Activity: Repeat, please, only the lines from the top of the data down to the line with "Thiosulfate (tscotoductus) +"; include both of those lines.
# # # #
2027. myo-Inositol phosphate + H2O => myo-Inositol + Orthophosphate (tscotoductus) (R07343__cytop_tscotoductus)
   myo-Inositol phosphate (tscotoductus) + H2O (tscotoductus) → Orthophosphate (tscotoductus) + myo-Inositol (tscotoductus)  (cytoplasmic (tscotoductus))

2028. 5-Amino-6-(5'-phospho-D-ribitylamino)uracil + H2O => 5-Amino-6-(1-D-ribitylamino)uracil + Orthophosphate (tscotoductus) (R07280__cytop_tscotoductus)
   5-Amino-6-(5'-phospho-D-ribitylamino)uracil (tscotoductus) + H2O (tscotoductus) → 5-Amino-6-(1-D-ribitylamino)uracil (tscotoductus) + Orthophosphate (tscotoductus)  (cytoplasmic (tscotoductus))

2029. GTP + H2O => Formamidopyrimidine nucleoside triphosphate (tscotoductus) (R00428__cytop_tscotoductus)
   GTP (tscotoductus) + H2O (tscotoductus) → Formamidopyrimidine nucleoside triphosphate (tscotoductus)  (cytoplasmic (tscotoductus))

2030. ATP + H2O => AMP + Diphosphate (tscotoductus) (R00087__cytop_tscotoductus)
   ATP (tscotoductus) + H2O (tscotoductus) → Diphosphate (tscotoductus) + AMP (tscotoductus)  (cytoplasmic (tscotoductus))

2031. Maltose + H2O => 2 D-Glucose (tscotoductus) (R00028__perip_tscotoductus)
   H2O (tscotoductus) + Maltose (tscotoductus) → 2 D-Glucose (tscotoductus)  (periplasmic (tscotoductus))

2032. Thiosulfate + Cyanide ion => Sulfite + Thiocyanate (tscotoductus) (R01931__cytop_tscotoductus)
   Thiosulfate (tscotoductus) + Cyanide ion (tscotoductus) → Sulfite (tscotoductus) + Thiocyanate (tscotoductus)  (cytoplasmic (tscotoductus))

2033. myo-Inositol 4-phosphate + H2O => myo-Inositol + Orthophosphate (tscotoductus) (R01186__cytop_tscotoductus)
   myo-Inositol 4-phosphate (tscotoductus) + H2O (tscotoductus) → Orthophosphate (tscotoductus) + myo-Inositol (tscotoductus)  (cytoplasmic (tscotoductus))

2034. GTP + H2O => GMP + Diphosphate (tscotoductus) (R00426__cytop_tscotoductus)
   GTP (tscotoductus) + H2O (tscotoductus) → Diphosphate (tscotoductus) + GMP (tscotoductus)  (cytoplasmic (tscotoductus))

2035. 2 5-Aminolevulinate => Porphobilinogen + 2 H2O (tscotoductus) (R00036__cytop_tscotoductus)
   2 5-Aminolevulinate (tscotoductus) → 2 H2O (tscotoductus) + Porphobilinogen (tscotoductus)  (cytoplasmic (tscotoductus))

2036. 4 Porphobilinogen + H2O => Hydroxymethylbilane + 4 Ammonia (tscotoductus) (R00084__cytop_tscotoductus)
   H2O (tscotoductus) + 4 Porphobilinogen (tscotoductus) → 4 Ammonia (tscotoductus) + Hydroxymethylbilane (tscotoductus)  (cytoplasmic (tscotoductus))

2037. Hydroxymethylbilane => H2O + Uroporphyrinogen III (tscotoductus) (R03165__cytop_tscotoductus)
   Hydroxymethylbilane (tscotoductus) → Uroporphyrinogen III (tscotoductus) + H2O (tscotoductus)  (cytoplasmic (tscotoductus))

2038. Uroporphyrinogen III => Coproporphyrinogen III + 4 CO2 (tscotoductus) (R03197__cytop_tscotoductus)
   Uroporphyrinogen III (tscotoductus) → Coproporphyrinogen III (tscotoductus) + 4 CO2 (tscotoductus)  (cytoplasmic (tscotoductus))

2039. Coproporphyrinogen III + Oxygen => Protoporphyrinogen IX + 2 CO2 + 2 H2O (tscotoductus) (R03220__cytop_tscotoductus)
   Oxygen (tscotoductus) + Coproporphyrinogen III (tscotoductus) → 2 CO2 (tscotoductus) + 2 H2O (tscotoductus) + Protoporphyrinogen IX (tscotoductus)  (cytoplasmic (tscotoductus))

2040. Protoporphyrinogen IX + 3 Oxygen => Protoporphyrin + 3 Hydrogen peroxide (tscotoductus) (R03222__cytop_tscotoductus)
   3 Oxygen (tscotoductus) + Protoporphyrinogen IX (tscotoductus) → Protoporphyrin (tscotoductus) + 3 Hydrogen peroxide (tscotoductus)  (cytoplasmic (tscotoductus))

2041. Protoporphyrin + Fe2+ => Heme + 2 H+ (tscotoductus) (R00310__cytop_tscotoductus)
   Fe2+ (tscotoductus) + Protoporphyrin (tscotoductus) → Heme (tscotoductus) + 2 H+ (tscotoductus)  (cytoplasmic (tscotoductus))

2042. ATP + N-Acyl-D-mannosamine => ADP + N-Acyl-D-mannosamine 6-phosphate (tscotoductus) (R02650__cytop_tscotoductus)
   ATP (tscotoductus) + N-Acyl-D-mannosamine (tscotoductus) → ADP (tscotoductus) + N-Acyl-D-mannosamine 6-phosphate (tscotoductus)  (cytoplasmic (tscotoductus))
# # # #
Output below:
2027. myo-Inositol phosphate + H2O => myo-Inositol + Orthophosphate (tscotoductus) (R07343__cytop_tscotoductus)
   myo-Inositol phosphate (tscotoductus) + H2O (tscotoductus) → Orthophosphate (tscotoductus) + myo-Inositol (tscotoductus)  (cytoplasmic (tscotoductus))

2028. 5-Amino-6-(5'-phospho-D-ribitylamino)uracil + H2O => 5-Amino-6-(1-D-ribitylamino)uracil + Orthophosphate (tscotoductus) (R07280__cytop_tscotoductus)
   5-Amino-6-(5'-phospho-D-ribitylamino)uracil (tscotoductus) + H2O (tscotoductus) → 5-Amino-6-(1-D-ribitylamino)uracil (tscotoductus) + Orthophosphate (tscotoductus)  (cytoplasmic (tscotoductus))

2029. GTP + H2O => Formamidopyrimidine nucleoside triphosphate (tscotoductus) (R00428__cytop_tscotoductus)
   GTP (tscotoductus) + H2O (tscotoductus) → Formamidopyrimidine nucleoside triphosphate (tscotoductus)  (cytoplasmic (tscotoductus))

2030. ATP + H2O => AMP + Diphosphate (tscotoductus) (R00087__cytop_tscotoductus)
   ATP (tscotoductus) + H2O (tscotoductus) → Diphosphate (tscotoductus) + AMP (tscotoductus)  (cytoplasmic (tscotoductus))

2031. Maltose + H2O => 2 D-Glucose (tscotoductus) (R00028__perip_tscotoductus)
   H2O (tscotoductus) + Maltose (tscotoductus) → 2 D-Glucose (tscotoductus)  (periplasmic (tscotoductus))

2032. Thiosulfate + Cyanide ion => Sulfite + Thiocyanate (tscotoductus) (R01931__cytop_tscotoductus)
   Thiosulfate (tscotoductus) + Cyanide ion (tscotoductus) → Sulfite (tscotoductus) + Thiocyanate (tscotoductus)  (cytoplasmic (tscotoductus))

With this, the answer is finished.